Required work> Search the data for "urtB". Return each matching line.

Entries taken from a collection
# ABC transporters - Amphritea japonica
KEGG pathway ajp02010
Organism: Amphritea japonica (Prokaryotes > Bacteria > other Gammaproteobacteria > Amphritea)
Class: Environmental Information Processing > Membrane transport

[Interactions and regulation (reference wiring, genes placed by orthology)]
  Orthophosphate is linked to the complex of pstB + pstA + pstC + AMJAP_0453 [pstS]/AMJAP_3323 [pstS] (relation type not given).
  Nitrate/Nitrite/Cyanate is linked to the complex of nrtC + nrtB + AMJAP_2232 [nrtA] (relation type not given).
  Orthophosphoric monoester is linked to the complex of phnC + phnE + AMJAP_3034 [phnD] (relation type not given).
  Capsular polysaccharide is linked to the complex of AMJAP_0506 [kpsM] + AMJAP_0507 [kpsT] + AMJAP_0508 [kpsE] (relation type not given).
  Fe3+ is linked to the complex of afuC + afuB + afuA (relation type not given).
  Molybdate is linked to the complex of modF + modC + modB + modA (relation type not given).
  L-Amino acid is linked to the complex of aapP + aapM + aapQ + aapJ (relation type not given).
  Lipoprotein is linked to the complex of lolD + lolC (relation type not given).
  Putrescine is linked to the complex of potI + potG + potF + potH (relation type not given).
  Lipopolysaccharide is linked to the complex of lptB + lptG + lptF (relation type not given).
  Heme is linked to the complex of ccmA + ccmB + ccmC (relation type not given).
  Betaine/Choline/L-Proline is linked to the complex of proV + proW + proX (relation type not given).
  L-Lysine/L-Arginine/L-Ornithine is linked to the complex of AMJAP_0128 [putative lysine/arginine/ornithine/histidine/octopine transport system permease protein] + AMJAP_0126 [putative lysine/arginine/ornithine/histidine/octopine transport system ATP-binding protein] + AMJAP_0129 [putative lysine/arginine/ornithine/histidine/octopine transport system permease protein] + AMJAP_0127 [putative lysine/arginine/ornithine/histidine/octopine transport system substrate-binding protein] (relation type not given).
  L-Valine/L-Leucine/L-Isoleucine is linked to the complex of AMJAP_2027 [livF]/AMJAP_2927 [livF] + AMJAP_2028 [livG]/AMJAP_2926 [livG] + AMJAP_2024 [livM]/AMJAP_2925 [livM] + AMJAP_2025 [livH]/AMJAP_2924 [livH] + AMJAP_2026 [livK]/AMJAP_2923 [livK] (relation type not given).
  Urea is linked to the complex of urtE + urtD + urtC + urtB + urtA/AMJAP_1757 [urtA] (relation type not given).
  Phospholipid is linked to the complex of AMJAP_2687 [mlaF] + AMJAP_2686 [mlaE] + ttg2 + AMJAP_2685 [mlaD] + AMJAP_2683 [mlaB] (relation type not given).
  Zinc cation is linked to the complex of znuC + znuB + znuA (relation type not given).

[Genes]
  AMJAP_2232: nitrate/nitrite transport system substrate-binding protein [K15576]
  nrtB (AMJAP_2233): nitrate/nitrite transport system permease protein [K15577]
  nrtC (AMJAP_2234): nitrate/nitrite transport system ATP-binding protein [K15578; EC 7.3.2.4]
  modA (AMJAP_1086): molybdate transport system substrate-binding protein [K02020]
  modB (AMJAP_1087): molybdate transport system permease protein [K02018]
  modC (AMJAP_1088): molybdate transport system ATP-binding protein [K02017; EC 7.3.2.5]
  modF (AMJAP_2493): molybdate transport system ATP-binding protein [K05776]
  afuA (AMJAP_0934): iron(III) transport system substrate-binding protein [K02012]
  afuB (AMJAP_0933): iron(III) transport system permease protein [K02011]
  afuC (AMJAP_0932): iron(III) transport system ATP-binding protein [K02010; EC 7.2.2.7]
  potF (AMJAP_2125): putrescine transport system substrate-binding protein [K11073]
  potI (AMJAP_2122): putrescine transport system permease protein [K11074]
  potH (AMJAP_2123): putrescine transport system permease protein [K11075]
  potG (AMJAP_2124): putrescine transport system ATP-binding protein [K11076; EC 7.6.2.16]
  proX (AMJAP_0689): glycine betaine/proline transport system substrate-binding protein [K02002]
  proW (AMJAP_0690): glycine betaine/proline transport system permease protein [K02001]
  proV (AMJAP_0691): glycine betaine/proline transport system ATP-binding protein [K02000; EC 7.6.2.9]
  ttg2 (AMJAP_2684): putative toluene tolerance protein [K07323]
  AMJAP_2685: ABC transporter substrate-binding protein [K02067]
  AMJAP_2686: ABC transporter permease protein [K02066]
  AMJAP_2683: conserved hypothetical protein [K07122]
  AMJAP_2687: ABC transporter ATP-binding protein [K02065]
  AMJAP_0453: phosphate transport system substrate-binding protein [K02040]
  AMJAP_3323: phosphate transport system substrate-binding protein [K02040]
  pstC (AMJAP_3324): phosphate transport system permease protein [K02037]
  pstA (AMJAP_3325): phosphate transport system permease protein [K02038]
  pstB (AMJAP_3326): phosphate transport system ATP-binding protein [K02036; EC 7.3.2.1]
  AMJAP_3034: phosphonate transport system substrate-binding protein [K02044]
  phnE (AMJAP_3032): phosphonate transport system permease protein [K02042]
  phnC (AMJAP_3033): phosphonate transport system ATP-binding protein [K02041; EC 7.3.2.2]
  aapJ (AMJAP_3289): general L-amino acid transport system substrate-binding protein [K09969]
  aapQ (AMJAP_3288): general L-amino acid transport system permease protein [K09970]
  aapM (AMJAP_3287): general L-amino acid transport system permease protein [K09971]
  aapP (AMJAP_3286): general L-amino acid transport system ATP-binding protein [K09972; EC 7.4.2.1]
  AMJAP_0127: polar amino acid transport system substrate-binding protein [K23055]
  AMJAP_0128: polar amino acid transport system permease protein [K23056]
  AMJAP_0129: polar amino acid transport system permease protein [K23057]
  AMJAP_0126: polar amino acid transport system ATP-binding protein [K23058; EC 7.4.2.1]
  AMJAP_2026: branched-chain amino acid transport system substrate-binding protein [K01999]
  AMJAP_2923: branched-chain amino acid transport system substrate-binding protein [K01999]
  AMJAP_2025: branched-chain amino acid transport system permease protein [K01997]
  AMJAP_2924: branched-chain amino acid transport system permease protein [K01997]
  AMJAP_2024: branched-chain amino acid transport system permease protein [K01998]
  AMJAP_2925: branched-chain amino acid transport system permease protein [K01998]
  AMJAP_2028: branched-chain amino acid transport system ATP-binding protein [K01995]
  AMJAP_2926: branched-chain amino acid transport system ATP-binding protein [K01995]
  AMJAP_2027: branched-chain amino acid transport system ATP-binding protein [K01996]
  AMJAP_2927: branched-chain amino acid transport system ATP-binding protein [K01996]
  AMJAP_1757: branched-chain amino acid transport system substrate-binding protein [K11959]
  urtA (AMJAP_2341): urea transport system substrate-binding protein [K11959]
  urtB (AMJAP_2340): urea transport system permease protein [K11960]
  urtC (AMJAP_2339): urea transport system permease protein [K11961]
  urtD (AMJAP_2338): urea transport system ATP-binding protein [K11962]
  urtE (AMJAP_2337): urea transport system ATP-binding protein [K11963]
  yejA (AMJAP_1465): microcin C transport system substrate-binding protein [K13893]
  yejB (AMJAP_1464): microcin C transport system permease protein [K13894]
  yejE (AMJAP_1463): microcin C transport system permease protein [K13895]
  yejF (AMJAP_1462): microcin C transport system ATP-binding protein [K13896]
  znuA (AMJAP_0054): zinc transport system substrate-binding protein [K09815]
  znuB (AMJAP_0051): zinc transport system permease protein [K09816]
  znuC (AMJAP_0052): zinc transport system ATP-binding protein [K09817; EC 7.2.2.20]
  AMJAP_0508: capsular polysaccharide transport system permease protein [K10107]
  AMJAP_0506: capsular polysaccharide transport system permease protein [K09688]
  AMJAP_0507: capsular polysaccharide transport system ATP-binding protein [K09689; EC 7.6.2.12]
  lolC (AMJAP_1496): lipoprotein-releasing system permease protein [K09808]
  lolD (AMJAP_1497): lipoprotein-releasing system ATP-binding protein [K09810; EC 7.6.2.-]
  ccmD (AMJAP_0603): heme exporter protein D [K02196]
  ccmC (AMJAP_0602): heme exporter protein C [K02195]
  ccmB (AMJAP_0601): heme exporter protein B [K02194]
  ccmA (AMJAP_0600): heme exporter protein A [K02193; EC 7.6.2.5]
  lptF (AMJAP_2844): lipopolysaccharide export system permease protein [K07091]
  lptG (AMJAP_2843): lipopolysaccharide export system permease protein [K11720]
  lptB (AMJAP_2693): lipopolysaccharide export system ATP-binding protein [K06861; EC 7.5.2.5]
  nosY (AMJAP_1051): nitrous-oxide reductase maturation transmembrane protein NosY [K19341]
  nosF (AMJAP_1050): nitrous-oxide reductase maturation protein NosF [K19340]
  ftsX (AMJAP_0143): cell division transport system permease protein [K09811]
  ftsE (AMJAP_0142): cell division transport system ATP-binding protein [K09812]
  msbA (AMJAP_0210): ATP-binding cassette, subfamily B, bacterial MsbA [K11085; EC 7.5.2.6]
  AMJAP_1284: multidrug ABC transporter ATP-binding protein [K18893]
  AMJAP_0529: ATP-binding cassette, subfamily C, bacterial [K12541]
  AMJAP_0530: ATP-binding cassette, subfamily B, bacterial [K12541]
  lapB (AMJAP_1121): ATP-binding cassette, subfamily C, bacterial LapB [K12541]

Exercise result>
  Urea is linked to the complex of urtE + urtD + urtC + urtB + urtA/AMJAP_1757 [urtA] (relation type not given).
  urtB (AMJAP_2340): urea transport system permease protein [K11960]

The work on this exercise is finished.